**Records to process**.
• • •
One subsystem of KBase model GCF_000015745.1, a genome-scale metabolic model of Geobacillus thermodenitrificans NG80-2: 7 reactions and 9 genes.
The model file names no subsystems; reactions are grouped by the subsystem or pathway that their identifiers have in BiGG, VMH, KEGG or MetaCyc.

1. Lactose galactohydrolase, EC 3.2.1.108, 3.2.1.23
   H2O + LACT <-> D-Glucose + Galactose  (cytosol)
   Genes: GTNG_RS02295

2. Acetyl-CoA:maltose O-acetyltransferase, EC 2.3.1.79
   Acetyl-CoA + Maltose -> CoA + Acetyl-maltose  (cytosol)
   Genes: GTNG_RS09570

3. D-Mannitol-1-phosphate:NAD+ 5-oxidoreductase, EC 1.1.1.17
   NAD + D-mannitol-1-phosphate <-> NADH + H+ + D-fructose-6-phosphate  (cytosol)
   Genes: GTNG_RS09630

4. Arbutin 6-phosphate glucohydrolase, EC 3.2.1.86
   H2O + Arbutin-6P <-> D-glucose-6-phosphate + Quinol  (cytosol)
   Genes: GTNG_RS16110 and GTNG_RS16100 and GTNG_RS11750

5. Glycolate oxidase
   Glycolate + Ubiquinone-8 <-> Glyoxalate + Ubiquinol-8  (cytosol)
   Genes: GTNG_RS07305 and GTNG_RS07295 and GTNG_RS07300

6. Glycolate oxidase
   Glycolate + Menaquinone 8 -> Glyoxalate + Menaquinol 8  (cytosol)
   Genes: GTNG_RS07305 and GTNG_RS07295 and GTNG_RS07300

7. Glycolate oxidase
   Glycolate + 2-Demethylmenaquinone 8 -> Glyoxalate + 2-Demethylmenaquinol 8  (cytosol)
   Genes: GTNG_RS07305 and GTNG_RS07295 and GTNG_RS07300

Subsystem: Alternate Carbon Metabolism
• • •
**About this task**.
Starting at the line that contains "2. Acetyl-CoA:maltose O-acetyltransferase, EC", reproduce each line through the end of the records exactly, both ends included.

**Answer to the exercise**.
2. Acetyl-CoA:maltose O-acetyltransferase, EC 2.3.1.79
   Acetyl-CoA + Maltose -> CoA + Acetyl-maltose  (cytosol)
   Genes: GTNG_RS09570

3. D-Mannitol-1-phosphate:NAD+ 5-oxidoreductase, EC 1.1.1.17
   NAD + D-mannitol-1-phosphate <-> NADH + H+ + D-fructose-6-phosphate  (cytosol)
   Genes: GTNG_RS09630

4. Arbutin 6-phosphate glucohydrolase, EC 3.2.1.86
   H2O + Arbutin-6P <-> D-glucose-6-phosphate + Quinol  (cytosol)
   Genes: GTNG_RS16110 and GTNG_RS16100 and GTNG_RS11750

5. Glycolate oxidase
   Glycolate + Ubiquinone-8 <-> Glyoxalate + Ubiquinol-8  (cytosol)
   Genes: GTNG_RS07305 and GTNG_RS07295 and GTNG_RS07300

6. Glycolate oxidase
   Glycolate + Menaquinone 8 -> Glyoxalate + Menaquinol 8  (cytosol)
   Genes: GTNG_RS07305 and GTNG_RS07295 and GTNG_RS07300

7. Glycolate oxidase
   Glycolate + 2-Demethylmenaquinone 8 -> Glyoxalate + 2-Demethylmenaquinol 8  (cytosol)
   Genes: GTNG_RS07305 and GTNG_RS07295 and GTNG_RS07300

Subsystem: Alternate Carbon Metabolism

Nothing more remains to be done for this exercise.